== WHAT YOU NEED TO DO ==
Pick out each line below containing "Isopropylmalate".

== DATA SHOWN ==

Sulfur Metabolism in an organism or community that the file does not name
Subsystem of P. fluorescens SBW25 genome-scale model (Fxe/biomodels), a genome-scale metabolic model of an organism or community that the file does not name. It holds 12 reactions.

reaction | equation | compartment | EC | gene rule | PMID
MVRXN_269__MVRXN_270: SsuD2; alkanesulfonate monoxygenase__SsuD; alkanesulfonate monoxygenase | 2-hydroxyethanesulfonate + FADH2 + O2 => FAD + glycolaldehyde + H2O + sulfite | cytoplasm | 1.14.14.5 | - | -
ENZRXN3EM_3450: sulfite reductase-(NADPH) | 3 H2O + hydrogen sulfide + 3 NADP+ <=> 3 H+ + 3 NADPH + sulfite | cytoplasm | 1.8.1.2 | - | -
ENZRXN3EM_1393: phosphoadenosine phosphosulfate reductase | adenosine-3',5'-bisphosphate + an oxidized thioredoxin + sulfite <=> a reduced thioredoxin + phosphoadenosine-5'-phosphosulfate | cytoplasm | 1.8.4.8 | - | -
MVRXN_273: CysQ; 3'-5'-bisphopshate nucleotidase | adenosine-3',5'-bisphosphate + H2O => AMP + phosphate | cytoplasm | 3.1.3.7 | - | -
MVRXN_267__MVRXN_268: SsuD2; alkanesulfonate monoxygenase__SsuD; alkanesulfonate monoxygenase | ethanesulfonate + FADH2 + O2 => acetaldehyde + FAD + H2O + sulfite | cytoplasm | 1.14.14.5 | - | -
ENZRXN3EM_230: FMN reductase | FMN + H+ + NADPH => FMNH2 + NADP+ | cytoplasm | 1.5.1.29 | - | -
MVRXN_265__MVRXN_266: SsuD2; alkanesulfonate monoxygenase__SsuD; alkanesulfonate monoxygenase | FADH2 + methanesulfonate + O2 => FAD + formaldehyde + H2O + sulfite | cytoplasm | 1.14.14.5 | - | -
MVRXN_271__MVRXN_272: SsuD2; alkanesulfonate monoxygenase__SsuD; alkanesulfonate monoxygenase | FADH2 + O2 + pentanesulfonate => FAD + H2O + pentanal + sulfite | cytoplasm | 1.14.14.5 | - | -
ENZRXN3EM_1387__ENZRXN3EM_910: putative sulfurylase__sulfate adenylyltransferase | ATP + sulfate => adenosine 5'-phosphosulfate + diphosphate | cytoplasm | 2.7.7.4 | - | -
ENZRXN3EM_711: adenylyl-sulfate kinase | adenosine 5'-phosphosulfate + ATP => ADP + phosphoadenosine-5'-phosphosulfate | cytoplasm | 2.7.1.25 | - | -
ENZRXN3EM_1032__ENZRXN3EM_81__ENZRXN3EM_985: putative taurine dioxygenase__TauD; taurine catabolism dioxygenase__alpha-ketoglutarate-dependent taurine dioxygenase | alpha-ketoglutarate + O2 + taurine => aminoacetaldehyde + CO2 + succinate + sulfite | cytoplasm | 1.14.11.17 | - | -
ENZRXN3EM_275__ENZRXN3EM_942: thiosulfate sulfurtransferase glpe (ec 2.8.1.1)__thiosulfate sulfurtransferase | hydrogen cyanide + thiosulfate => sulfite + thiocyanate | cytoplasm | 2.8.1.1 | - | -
---
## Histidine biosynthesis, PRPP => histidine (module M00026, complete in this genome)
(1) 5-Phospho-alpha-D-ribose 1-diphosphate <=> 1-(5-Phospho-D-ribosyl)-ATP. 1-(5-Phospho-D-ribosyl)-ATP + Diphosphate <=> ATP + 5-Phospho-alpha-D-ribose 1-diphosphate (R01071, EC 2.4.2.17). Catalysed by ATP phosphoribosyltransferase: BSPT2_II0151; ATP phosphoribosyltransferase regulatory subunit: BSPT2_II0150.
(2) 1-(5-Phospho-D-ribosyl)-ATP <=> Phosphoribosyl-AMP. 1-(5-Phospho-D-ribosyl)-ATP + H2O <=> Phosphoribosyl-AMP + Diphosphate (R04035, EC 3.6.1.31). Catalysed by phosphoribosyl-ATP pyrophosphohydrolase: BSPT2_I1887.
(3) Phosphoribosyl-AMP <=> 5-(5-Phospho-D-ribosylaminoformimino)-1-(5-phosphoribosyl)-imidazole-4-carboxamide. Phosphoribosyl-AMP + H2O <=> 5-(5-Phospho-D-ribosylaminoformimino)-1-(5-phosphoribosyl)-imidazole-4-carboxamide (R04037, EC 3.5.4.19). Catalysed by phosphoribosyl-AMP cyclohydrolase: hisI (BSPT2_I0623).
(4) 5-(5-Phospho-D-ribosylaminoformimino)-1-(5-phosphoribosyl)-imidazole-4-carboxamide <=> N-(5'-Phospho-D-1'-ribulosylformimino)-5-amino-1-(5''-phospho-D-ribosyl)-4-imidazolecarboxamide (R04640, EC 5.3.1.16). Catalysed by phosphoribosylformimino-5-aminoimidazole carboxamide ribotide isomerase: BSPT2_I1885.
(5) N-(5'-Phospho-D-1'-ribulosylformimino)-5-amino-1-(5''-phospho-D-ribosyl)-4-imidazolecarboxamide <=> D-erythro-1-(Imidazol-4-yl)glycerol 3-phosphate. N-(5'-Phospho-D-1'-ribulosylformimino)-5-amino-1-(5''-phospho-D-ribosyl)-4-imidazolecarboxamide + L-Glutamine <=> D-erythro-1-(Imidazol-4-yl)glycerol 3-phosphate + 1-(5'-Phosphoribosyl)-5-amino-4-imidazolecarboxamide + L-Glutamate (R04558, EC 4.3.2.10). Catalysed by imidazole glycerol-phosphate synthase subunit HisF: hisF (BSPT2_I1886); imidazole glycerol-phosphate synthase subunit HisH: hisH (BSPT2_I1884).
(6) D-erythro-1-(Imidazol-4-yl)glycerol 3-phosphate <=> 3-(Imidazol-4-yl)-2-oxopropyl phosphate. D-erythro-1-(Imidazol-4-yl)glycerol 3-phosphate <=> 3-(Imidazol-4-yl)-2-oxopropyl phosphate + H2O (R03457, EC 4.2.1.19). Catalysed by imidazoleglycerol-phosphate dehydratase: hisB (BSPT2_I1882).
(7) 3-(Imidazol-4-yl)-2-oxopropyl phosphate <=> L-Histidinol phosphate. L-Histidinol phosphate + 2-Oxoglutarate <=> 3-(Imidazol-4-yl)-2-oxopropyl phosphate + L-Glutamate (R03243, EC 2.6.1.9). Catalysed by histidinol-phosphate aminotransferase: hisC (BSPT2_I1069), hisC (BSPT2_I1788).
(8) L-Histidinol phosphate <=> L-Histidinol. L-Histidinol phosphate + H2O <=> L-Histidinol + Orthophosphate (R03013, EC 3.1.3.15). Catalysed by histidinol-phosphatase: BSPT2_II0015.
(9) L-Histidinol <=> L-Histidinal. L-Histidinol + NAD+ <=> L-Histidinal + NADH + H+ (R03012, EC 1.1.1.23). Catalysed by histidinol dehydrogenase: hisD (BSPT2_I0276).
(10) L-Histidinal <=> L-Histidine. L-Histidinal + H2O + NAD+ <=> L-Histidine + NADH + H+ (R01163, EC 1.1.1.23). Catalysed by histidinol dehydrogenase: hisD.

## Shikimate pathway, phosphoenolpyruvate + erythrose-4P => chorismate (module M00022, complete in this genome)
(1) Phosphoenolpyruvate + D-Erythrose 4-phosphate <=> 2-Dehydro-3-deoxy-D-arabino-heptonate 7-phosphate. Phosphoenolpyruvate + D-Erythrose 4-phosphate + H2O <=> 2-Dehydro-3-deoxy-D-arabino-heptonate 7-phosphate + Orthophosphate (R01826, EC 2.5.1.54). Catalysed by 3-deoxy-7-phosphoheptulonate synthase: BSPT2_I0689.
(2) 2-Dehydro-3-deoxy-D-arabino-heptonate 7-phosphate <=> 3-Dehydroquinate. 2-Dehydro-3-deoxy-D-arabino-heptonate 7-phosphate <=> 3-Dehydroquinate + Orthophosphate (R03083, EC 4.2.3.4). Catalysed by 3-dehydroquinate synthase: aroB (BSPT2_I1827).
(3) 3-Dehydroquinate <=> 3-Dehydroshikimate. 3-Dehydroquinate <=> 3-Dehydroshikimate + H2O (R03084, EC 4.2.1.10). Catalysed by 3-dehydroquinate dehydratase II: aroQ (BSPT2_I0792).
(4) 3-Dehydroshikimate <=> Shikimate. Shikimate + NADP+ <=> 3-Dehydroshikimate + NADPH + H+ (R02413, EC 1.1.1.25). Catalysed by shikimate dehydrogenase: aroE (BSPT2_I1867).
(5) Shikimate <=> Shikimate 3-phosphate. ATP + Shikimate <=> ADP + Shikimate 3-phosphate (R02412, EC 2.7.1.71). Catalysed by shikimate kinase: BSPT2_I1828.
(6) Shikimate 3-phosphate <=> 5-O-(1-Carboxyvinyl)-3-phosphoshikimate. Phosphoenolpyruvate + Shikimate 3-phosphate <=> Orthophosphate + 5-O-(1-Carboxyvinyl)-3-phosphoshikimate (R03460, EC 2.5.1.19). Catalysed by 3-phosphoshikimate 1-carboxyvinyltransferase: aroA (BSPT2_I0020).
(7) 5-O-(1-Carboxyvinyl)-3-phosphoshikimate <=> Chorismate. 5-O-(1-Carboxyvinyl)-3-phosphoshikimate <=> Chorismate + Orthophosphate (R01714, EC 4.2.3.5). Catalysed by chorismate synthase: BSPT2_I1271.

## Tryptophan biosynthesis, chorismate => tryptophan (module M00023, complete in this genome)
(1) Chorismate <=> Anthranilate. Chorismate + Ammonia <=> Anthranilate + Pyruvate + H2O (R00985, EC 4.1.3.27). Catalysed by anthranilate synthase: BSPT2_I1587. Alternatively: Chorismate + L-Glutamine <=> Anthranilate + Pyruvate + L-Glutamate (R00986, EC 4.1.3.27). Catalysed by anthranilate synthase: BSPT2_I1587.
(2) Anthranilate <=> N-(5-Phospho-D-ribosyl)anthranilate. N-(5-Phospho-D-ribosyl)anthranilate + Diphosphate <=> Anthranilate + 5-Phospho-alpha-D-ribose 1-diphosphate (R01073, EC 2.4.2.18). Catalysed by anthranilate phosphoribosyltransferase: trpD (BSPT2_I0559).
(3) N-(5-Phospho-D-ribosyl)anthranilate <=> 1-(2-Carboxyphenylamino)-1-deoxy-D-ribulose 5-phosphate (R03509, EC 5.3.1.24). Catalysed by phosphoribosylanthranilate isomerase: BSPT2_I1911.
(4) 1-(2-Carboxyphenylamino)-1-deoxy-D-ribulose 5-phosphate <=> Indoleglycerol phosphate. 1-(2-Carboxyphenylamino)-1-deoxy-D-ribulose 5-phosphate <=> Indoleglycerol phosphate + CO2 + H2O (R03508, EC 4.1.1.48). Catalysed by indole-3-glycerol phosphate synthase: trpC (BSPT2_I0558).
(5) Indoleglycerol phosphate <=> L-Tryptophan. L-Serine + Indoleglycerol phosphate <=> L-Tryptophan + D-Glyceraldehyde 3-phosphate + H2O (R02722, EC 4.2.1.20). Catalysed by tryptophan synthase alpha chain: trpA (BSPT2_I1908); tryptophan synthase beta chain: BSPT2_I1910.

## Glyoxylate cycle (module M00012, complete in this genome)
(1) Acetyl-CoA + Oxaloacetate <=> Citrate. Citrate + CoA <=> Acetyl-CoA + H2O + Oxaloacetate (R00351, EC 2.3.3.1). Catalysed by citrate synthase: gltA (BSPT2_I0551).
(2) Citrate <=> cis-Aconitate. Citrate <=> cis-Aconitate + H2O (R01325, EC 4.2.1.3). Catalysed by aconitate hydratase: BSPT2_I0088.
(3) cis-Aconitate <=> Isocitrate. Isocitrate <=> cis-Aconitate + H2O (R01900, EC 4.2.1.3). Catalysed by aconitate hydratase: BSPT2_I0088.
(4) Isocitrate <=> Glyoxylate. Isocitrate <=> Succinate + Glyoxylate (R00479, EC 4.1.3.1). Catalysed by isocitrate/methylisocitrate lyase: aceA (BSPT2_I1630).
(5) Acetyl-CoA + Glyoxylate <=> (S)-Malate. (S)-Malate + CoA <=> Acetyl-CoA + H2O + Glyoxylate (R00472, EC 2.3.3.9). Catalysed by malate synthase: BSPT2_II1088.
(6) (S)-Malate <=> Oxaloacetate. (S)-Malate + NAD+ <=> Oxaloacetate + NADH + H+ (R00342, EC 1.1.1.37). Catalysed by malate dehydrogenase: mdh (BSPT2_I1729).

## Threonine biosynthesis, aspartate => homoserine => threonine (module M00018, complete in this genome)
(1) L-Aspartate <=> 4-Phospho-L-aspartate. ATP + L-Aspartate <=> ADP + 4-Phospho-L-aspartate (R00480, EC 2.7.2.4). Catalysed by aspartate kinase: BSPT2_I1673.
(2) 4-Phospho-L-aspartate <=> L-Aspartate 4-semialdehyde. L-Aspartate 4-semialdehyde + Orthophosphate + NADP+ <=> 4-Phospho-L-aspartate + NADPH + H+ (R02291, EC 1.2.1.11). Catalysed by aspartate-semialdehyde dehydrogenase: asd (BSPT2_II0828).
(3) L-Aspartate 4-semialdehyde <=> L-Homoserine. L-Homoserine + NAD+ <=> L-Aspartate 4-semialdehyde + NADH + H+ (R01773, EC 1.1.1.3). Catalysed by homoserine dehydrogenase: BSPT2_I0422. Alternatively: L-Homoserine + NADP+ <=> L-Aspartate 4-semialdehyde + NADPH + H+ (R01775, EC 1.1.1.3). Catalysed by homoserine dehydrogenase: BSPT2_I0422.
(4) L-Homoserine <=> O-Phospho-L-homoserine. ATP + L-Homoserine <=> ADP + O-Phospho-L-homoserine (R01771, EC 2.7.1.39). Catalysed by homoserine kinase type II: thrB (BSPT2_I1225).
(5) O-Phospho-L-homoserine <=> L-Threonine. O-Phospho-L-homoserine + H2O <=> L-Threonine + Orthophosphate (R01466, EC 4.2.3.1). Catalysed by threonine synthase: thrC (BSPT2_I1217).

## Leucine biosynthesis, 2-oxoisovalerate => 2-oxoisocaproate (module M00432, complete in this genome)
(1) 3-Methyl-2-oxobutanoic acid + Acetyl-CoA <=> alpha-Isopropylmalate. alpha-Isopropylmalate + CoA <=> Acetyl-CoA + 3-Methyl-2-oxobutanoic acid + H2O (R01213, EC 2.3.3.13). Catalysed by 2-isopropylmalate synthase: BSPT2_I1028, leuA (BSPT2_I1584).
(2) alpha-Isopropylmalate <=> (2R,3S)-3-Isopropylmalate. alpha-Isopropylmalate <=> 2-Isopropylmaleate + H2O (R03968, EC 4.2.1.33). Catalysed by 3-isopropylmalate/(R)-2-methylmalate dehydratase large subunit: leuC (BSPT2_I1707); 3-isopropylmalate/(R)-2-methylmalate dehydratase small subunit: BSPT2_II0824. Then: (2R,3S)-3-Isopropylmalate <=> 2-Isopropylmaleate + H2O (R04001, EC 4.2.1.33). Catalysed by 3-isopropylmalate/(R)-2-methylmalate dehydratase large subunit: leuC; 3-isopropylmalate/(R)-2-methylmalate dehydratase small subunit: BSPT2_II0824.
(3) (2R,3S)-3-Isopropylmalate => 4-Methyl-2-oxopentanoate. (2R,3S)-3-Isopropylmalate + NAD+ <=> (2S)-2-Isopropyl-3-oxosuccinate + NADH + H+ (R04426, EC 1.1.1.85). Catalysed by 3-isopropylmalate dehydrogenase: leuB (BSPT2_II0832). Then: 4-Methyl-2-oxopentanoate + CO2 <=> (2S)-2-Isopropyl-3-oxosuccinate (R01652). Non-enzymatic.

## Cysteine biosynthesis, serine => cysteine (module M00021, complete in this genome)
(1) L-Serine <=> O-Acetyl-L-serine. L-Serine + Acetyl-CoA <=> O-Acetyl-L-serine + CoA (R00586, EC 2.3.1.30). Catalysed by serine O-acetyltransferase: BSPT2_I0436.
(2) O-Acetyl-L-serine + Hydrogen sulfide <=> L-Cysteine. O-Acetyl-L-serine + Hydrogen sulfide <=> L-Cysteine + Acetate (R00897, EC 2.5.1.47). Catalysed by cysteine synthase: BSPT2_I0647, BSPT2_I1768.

== RESULT OF THIS EXERCISE ==
(1) 3-Methyl-2-oxobutanoic acid + Acetyl-CoA <=> alpha-Isopropylmalate. alpha-Isopropylmalate + CoA <=> Acetyl-CoA + 3-Methyl-2-oxobutanoic acid + H2O (R01213, EC 2.3.3.13). Catalysed by 2-isopropylmalate synthase: BSPT2_I1028, leuA (BSPT2_I1584).
(2) alpha-Isopropylmalate <=> (2R,3S)-3-Isopropylmalate. alpha-Isopropylmalate <=> 2-Isopropylmaleate + H2O (R03968, EC 4.2.1.33). Catalysed by 3-isopropylmalate/(R)-2-methylmalate dehydratase large subunit: leuC (BSPT2_I1707); 3-isopropylmalate/(R)-2-methylmalate dehydratase small subunit: BSPT2_II0824. Then: (2R,3S)-3-Isopropylmalate <=> 2-Isopropylmaleate + H2O (R04001, EC 4.2.1.33). Catalysed by 3-isopropylmalate/(R)-2-methylmalate dehydratase large subunit: leuC; 3-isopropylmalate/(R)-2-methylmalate dehydratase small subunit: BSPT2_II0824.
(3) (2R,3S)-3-Isopropylmalate => 4-Methyl-2-oxopentanoate. (2R,3S)-3-Isopropylmalate + NAD+ <=> (2S)-2-Isopropyl-3-oxosuccinate + NADH + H+ (R04426, EC 1.1.1.85). Catalysed by 3-isopropylmalate dehydrogenase: leuB (BSPT2_II0832). Then: 4-Methyl-2-oxopentanoate + CO2 <=> (2S)-2-Isopropyl-3-oxosuccinate (R01652). Non-enzymatic.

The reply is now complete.